Andernfalls würde man nicht auf die Gewerkschaften setzen, deren Rolle es nun einmal ist, die Arbeitskraft zu verwalten. Indem die eigene Reproduktion, der Hass auf die Verhältnisse hier, das Leiden an Schule und Job von den Event-Hoppern nicht breiter thematisiert wird, führen die Protesierenden Stellvertreterkämpfe für andere und gegen punktuelle Ungerechtigkeiten, wo es - und da ist Stephan Grigat zuzustimmen - um die normale Geschäftsordnung der herrschenden Verhältnisse gehen müsste.

Ein zweiter großer Strang der simplen Kapitalismuskritik ist die Begeisterung für das Kleine, Überschaubare, für Subsistenz und Kuhstallwärme. Maria Mies predigt auf Veranstaltungen Verzicht und den Anbau von Zuckerrüben, während im Publikum die Handies trällern. Die Begeisterung für die Zapatistas führt zu einer den Produktivkräften feindlichen Utopie, während die Protestler selbst die neuesten technischen Entwicklungen selbstverständlich benutzen.

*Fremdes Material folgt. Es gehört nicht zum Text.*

Galnt14-Depleted Galnt14 Lm2 Par GSE72111 1
Homo sapiens, Enrichr library RNAseq Automatic GEO Signatures Human

Study: GSE72111
Set type: genes differentially expressed between conditions of a GEO RNA-seq study

Up-regulated or higher (250):
ABCC10 AC002398.9 AC241585.1 ACTB ACTN1 ACTN4 AGRN ALS2CL AMOTL2 AP000304.12 APLN ARHGAP45 ARHGDIA ARID1A ARL17A ATP8B1 ATXN2L BBS1 BBS5 BCAR1 BLOC1S5-TXNDC5 BRD4 BYSL BZW1P2 C1QBP
CALM3 CAMTA2 CAVIN1 CCDC120 CCN1 CCND1 CDC42EP2 CDK6 CENPT CFAP298 CHTF18 CIC CIDEB CKS1BP3 CLUH COL12A1 CPSF1 CTD-2116N17.1 CTIF CYB5R3 DAZAP1 DDX19A DDX54 DENND10P1 DGKH
DHX37 DND1P1 DUSP7 DVL1 EHD1 EHD2 ENSAP2 EPN1 EPS8L2 EXOC7 FABP5P7 FAM156A FAM157A FARP1 FASN FAT3 FBXW4 FKBP2 FLII FLNA FLNC FLOT1 FOSL1 FTL FUS
FZD2 GIGYF1 GPAA1 GPHRA GTF2IP20 H2AX H3P6 HAUS5 HCFC1 HCFC1R1 HIPK2 HMGA1 HNRNPA1L3 HNRNPH1 HSPG2 HYDIN2 IMPDH1 INO80D INTS3 IPO4 ITGA3 ITPR3 JARID2 JUND KIF18B
KMT2D LENG8 LPP LRCH4 LRRC14 LRRK1 MBOAT7 MCAM MCM5 MGRN1 MIB2 MICOS13 MLLT1 MMP3 MPND MSH5-SAPCD1 MT-ND3 MTSS2 MYADM MYH9 NACC1 NAGLU NBPF10 NBPF20 NBPF9
NCOR2 NECTIN2 NEDD4L NEURL4 NME4 NOC4L NPHP3-ACAD11 NPIPA3 NPIPB3 NUDCD3 OVOS2P P2RY11 PA2G4 PABPC1 PABPC1L PABPN1 PARP10 PEDS1 PEDS1-UBE2V1 PIEZO1 PIP5K1A PKD1 PKD1P1 PLCB3 PLEC
PLXNA3 PLXNB3 POLR2J2 POM121 PPAN PPDPF PPME1 PPP1R13L PPRC1 PRRC2A PTBP1 PTGES3L-AARSD1 PTK7 PTMA PWP2 PXN QTRT1 R3HDM4 RAB15 RAB3IL1 RAB43 RANGAP1 RAVER1 RBM14-RBM4 RCC2
REPS1 RIPOR1 RP11-1012A1.7 RP11-1415C14.3 RP11-15K19.2 RP11-163E9.2 RP11-468E2.2 RP11-534L20.4 RP11-552F3.12 RP11-566K11.2 RP11-62J1.3 RP11-641D5.1 RP11-73M18.2 RPL24 RPLP2 RPS6KA4 RPSA RTEL1-TNFRSF6B SAMD10 SAMD4B SCAF1 SCAF4 SDC3 SERINC2 SETD1B
SF1 SF3A2 SGTA SH2D3A SH2D5 SH3BGRL3 SIPA1 SKI SLC7A1 SLC7A5 SMG1P3 SOD2 SPAG7 SPDYE5 SPECC1L-ADORA2A SRCAP SRRM2 SSBP4 STPG1 SYNJ2BP-COX16 TBC1D3L TCF3 TCIRG1 TCOF1 TFAP4
TGFB1 THAP4 THBS1 TMED7-TICAM2 TMEM175 TMEM265 TRAM2 TROAP TSC22D4 UBR5 UNC13D URB1 URM1 VARS1 VAV2 WASH7P WDR62 ZBTB2 ZBTB4 ZDHHC8 ZNF319 ZNF618 ZNF787 ZRSR2P1 ZYX

Down-regulated or lower (250):
SLC66A3, SEMA3A, LIPA, SERF1A, AFF3, DECR1, FCHO2, ETV1, NDUFA1, ATP1A1, COPS4, CELSR1, DPY30, COPB1, RPL3P4, TM2D1, CD46, SERINC1, SRP9, ZACN, SLCO4A1, DENND10, VRK2, SNX14, RPL36A,
RPS16, RP11-544O24.2, RAP1GDS1, MORC4, ERRFI1, MTRNR2L8, RAB9A, GYG1, EIF4A3, ARMCX2, EEF1A1, RPL30, EMP1, FUT8, NDUFA12, TCEAL9, AP000275.65, RBM3, COXFA4, RPL23A, PTPN3, NACA, RPS29, ZNF32, CXCL8,
ITGA2, CLGN, MXRA7, KCTD7, UBE2K, COPB2, ZBED6, NQO1, FBXO32, BBS10, NDRG1, DUSP4, SPANXB1, SLK, NBPF19, PPP3R1, SH3BGRL, GPHRB, PRRC1, PHLDA1, BNIP3, CPOX, RP11-613M10.8, NIPSNAP1, CAND1,
ZNF23, LSM12P1, MSI2, TICAM2, RPS14, IFIT2, CLIP1, EPCAM, HFE, PLD1, ARL2-SNX15, RPS24, TP53INP1, SMG1P2, PDCD6IP, CDADC1, LRP8, EIF3E, UQCRQ, RPL26, PARP8, RP11-298I3.5, RIGI, S100A6, GHITM,
GFAP, ANXA3, RESF1, TMBIM4, ISY1-RAB43, VCP, RPL7A, GRB10, RP11-371A22.1, AC254944.1, DHX40, UBC, RPS27A, FABP5, SMIM14, GOLGB1, GALNT14, NCOA4, MTRNR2L6, SEPHS2, RPL37A, MED23, NUS1P1, B3GNT9, HERC2P9,
MDP1, TMSB4X, DNAJB9, UPK3BL1, IFIT3, RP11-111K18.1, SLC7A5P2, CTD-3074O7.11, NRP1, ATP5F1C, XAGE1A, DESI2, CPNE8, COLGALT2, LAMC2, PPM1B, RPL37, HINT1, NBEAL1, TGFBR1, RP11-23J9.7, AKAP12, YBX1P1, S100A4, S100A2,
LPAR4, DLGAP5, RPS27, CTAGE8, RPS4X, TRIM16L, FAM156B, TSC22D1, NUDT12, MICU2, RP11-529K1.3, TNFRSF6B, COMMD3, RAD54B, CPNE3, RP11-176H8.1, RP11-561B11.2, IQCJ-SCHIP1, PDCL3, ULK4P2, DSC2, RBMXL1, ROBO1, TNKS2, HSD17B6,
CAT, PSME1, LDHA, HHEX, CTD-2192J16.20, HMGB3, SLC37A2, GLUD1, SAT1, EMB, COXFA4L3, COX7A2, OCLM, NBPF12, ZNF267, UBE2W, EIF1, CEP104, PTPRK, SCP2, SERPINB1, RP11-603J24.9, RPS3A, RHOQP1, AHNAK2,
IFI44, LYSMD3, SOX4, GNG10, PGK1, PRNP, NBR1, PPP2R3C, RPL9, XAGE1B, MOCS3, SNUPN, HSP90B1, FNTA, PLAU, ETFA, RPS12, DNAJB5, CH17-64J14.4, EOLA2, IL6, SNRPGP2, TIMP3, JSRP1, IFIH1,
IFIT5, CYP1B1, SEMA3C, MYOF, SMG1P1, RPL41, NR1D2, BCAR3, POLR2K, PTGES, TNS4, RPL19, ITGB1, BMP4, RP11-762I7.5, POLR2G, MOB4, KDM3A, RP11-2C24.9, ARLN, RPL39, BMPR1A, SFXN5, CGGBP1, AC026248.1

Technikfetischismus in der Gegenwart: eine gelungene virtuelle Vernetzung, eine neue Indymedia-Installation wird als großer Schritt des Widerstands gefeiert. Technikfeindlichkeit in der Utopie: eine schlechte Auflösung der weltweiten Ungleichzeitigkeit der kapitalistischen Entwicklung. Warum sollen ausgerechnet die kläglichen Behausungen und die harte Feldarbeit der Zapatistas eine Utopie sein und das metropolitane Virtuelle, das nur Ausdruck der realen Beziehungslosigkeit und der verhinderten spontanen Kommunikation von Kämpfen ist, die adäquate Form der aktuellen Subversion?

Noami Klein steht ebenso wie die neuen globalen Kapitalismuskritiker für eine antikapitalistische Sehnsucht, die an Marken und Markt leidet. Bleibt diese Kapitalismuskritik aber auf die Zirkulationssphäre fixiert, droht ein verkürzter Antikapitalismus. Dieser will entweder zu Ungunsten der Spekulation Arbeitsplätze schaffen oder gleich den verschwörerischen Strippenzieher dingfest machen.

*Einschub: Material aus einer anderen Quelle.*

Organism: Homo sapiens
Source: CM4AI KOLF21J CRISPRi Gene Perturbation Atlas, Harmonizome

Up-regulated genes (285):
ZCCHC14, LDHD, COPZ2, PKNOX1, GNAT3, MRO, TRPM2, MROH8, ARHGAP30, CCDC163, RAD9B, NR1I2, MAP6, LOC122526780, SSR1, SLC12A3, PRSS21, CLCN4, TFEB, MSC, CRH, ARHGEF38, FAM78A, RBKS, SGK2,
CX3CR1, FETUB, SMIM36, CCNP, TMEM221, GBX1, CAPS, CARMIL3, PCDHB12, CTU2, CD27, PAX8, TNFRSF18, ZNF837, TSPAN19, EMC7, PRR5, CLEC20A, DEPDC7, ABCC12, PTGFR, ADGRG3, SMIM11, KIRREL2, CYB5R1,
SNX31, YPEL4, CLEC4A, PPP1R27, LAMP5, TAF9B, NFAM1, P2RX2, UTS2, NWD1, ZSCAN31, NOL8, PNMA5, AMZ2, DUSP8, PTTG2, SCOC, EGFL8, WDR93, CABS1, LMOD2, PRKAA1, TAS2R19, TRHR, APBB3,
RAD51AP2, TBX22, ROPN1L, AKNAD1, SEMA3E, TEX12, FBXO22, CCDC78, MPL, CER1, PLA2G10, MAP2K5, RAB40A, CLCF1, IRX3, C2CD5, PEX26, ZNF527, INSYN1, GPRC5A, CYP2C8, IQCN, PIP5K1B, RIPK4, HNF1B,
C17orf113, S100Z, LBHD1, FAT4, HAO2, TCL1B, HK3, CA1, MR1, GRAP2, AKAP13, ZDHHC13, FGF7, MGAM, GSG1L2, CD70, DNAAF8, ZNF419, VIT, IL32, VCX3A, PSKH1, ZNF782, GLYATL1, NCMAP,
CORIN, CFAP74, SPATA16, CXorf58, RAD51B, HSD11B1L, MARK1, PIRT, ASB14, SLC5A4, CKM, CNTN6, ETV7, C4orf33, COBL, UPB1, PCDHGA3, SMAD2, TNMD, FNDC11, TTC9C, SHISA3, NPSR1, PARVG, TP63,
DCLK2, RGS14, ENPP3, TARM1, PKD1L1, NAE1, CHST5, SERPINB8, DNAH6, PHOSPHO1, TMEM74, SAMHD1, ATG4C, GPR4, YY2, TRIM15, TTC36, SAMD11, TCEANC, KCNJ9, ULBP3, PADI3, DENND6B, ICAM4, DEFB131B,
SLC6A1, DDX4, MTTP, HAUS7, CLEC4D, ART1, GFRA3, TPPP2, NTNG2, CATSPERD, P2RX5, H4C11, PNLDC1, PTGR3, HRH4, OLFML1, ZNF497, FOXJ1, SPTLC3, CLEC6A, SRP19, OSTN, RAB3IL1, C15orf40, TMEM82,
ARGFX, CD79B, RBM44, OR2F1, MESP1, GLYATL1B, UBXN2B, BGN, SLC22A31, KLK5, BBS9, MRLN, PSMG3, RHOV, TMEM59L, DLK1, PNLIPRP1, GNB5, GIMAP4, TTC29, C9, NYX, DOCK9, RPL10A, R3HDML,
FOXP2, OPRM1, CCR3, OVCH1, ACP7, AOC3, S100A13, C14orf119, DCDC2C, HMX3, ESR1, MAT1A, C16orf86, CEACAM19, EVI2A, CD5, UNC93A, C5orf52, GPD1, TOMM20L, ZNF805, ZNF823, AQP3, NPC1L1, ITGA11,
OR56B1, SYS1, GOLGA8R, SAMD15, TCP11L2, APOA5, UFSP1, CLIP4, RPL12, CCDC159, SPDEF, SST, TSGA13, TMEM176A, PCDHB10, LRRTM1, TEKT3, FOXD1, ERVFRD-1, LMO1, TNFSF13, CCDC87, POPDC2, OSBPL8, DENND5B,
MZB1, USH1G, NLRC3, CD160, NAALADL1, DNAJC24, KIF19, FPR3, TENT5D, NOCT

Silenced gene: DCPS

In der vielstimmigen Bewegung gegen das globale Kapital gibt es mehr Unstimmigkeiten und Auseinandersetzungen, als es die schillernden Bilder der Riots und Demonstrationen oft glauben machen. Die Dialogbereitschaft der NGO auf der einen und die Militanz vieler neuer Antikapitalisten auf der anderen Seite stehen sich scheinbar unversöhnt gegenüber. Interessant sind jedoch die Übergänge. Gerade die wegen ihrer Militanz viel bestaunten Tute Bianche aus Italien stehen für einen Dialog mit der Macht. Luca Casarini, ein Sprecher der Tute Bianche, fungiert als Berater der Sozialministerin Livia Turco, die für einige Gesetze gegen Flüchtlinge verantwortlich ist. Casarini weiß diese Zusammenarbeit zu begründen: »Der Staat ist nicht mehr der Feind, den es zu stürzen gilt, sondern der Gesprächspartner, mit dem wir diskutieren müssen. Und die Wohlfahrt ist der einzige Schutz gegen den entfesselten Markt.«

Diese neue Unbefangenheit dem Staat gegenüber wird auch von Noam Chomsky vertreten, der Ikone des aktuellen Anarchismus, der seine Grundlage, die Staatskritik, wohl vergessen hat. Aus diesen Umklammerungen sollten sich diejenigen lösen, die einer Globalisierung von unten etwas abgewinnen können.

Sie können sich dabei auf den alten Dissidenten des Liberalismus, Karl Marx, berufen: »Aber im allgemeinen ist heutzutage das Schutzzollsystem konservativ, während das Freihandelssystem zerstörend wirkt. Es zersetzt die bisherigen Nationalitäten und treibt den Gegensatz zwischen Proletariat und Bourgeosie auf die Spitze. Mit einem Wort, das System der Handelsfreiheit beschleunigt die soziale Revolution. Und nur in diesem revolutionären Sinne, meine Herren, stimme ich für den Freihandel.«

Könnte diese Art der Kritik nicht in die Bewegung dringen, wobei die Kritik sich dynamisieren und auf die Wirklichkeit beziehen müsste? Die modisch gewordene Trennung von Kritik bzw. Theorie und Bewegung, wie sie im Streit zwischen Wertkritikern und Bewegungslinken zelebriert wird, geht zurück ins 19. Jahrhundert zu den Kritischen Kritikern, denen jede Bewegung ein Greuel war.

Wer den Geist gegen die Massenbewegung stellen will, wie Bruno Bauer im Jahr 1844 und die neue deutsche Wertkritik heutzutage, vergisst, was Marx bereits in der Deutschen Ideologie dagegen eingewendet hat: dass nicht die Kritik und die Kritiker die Geschichte machen, sondern dass es um die wirkliche, praktische Auflösung der Verhältnisse geht.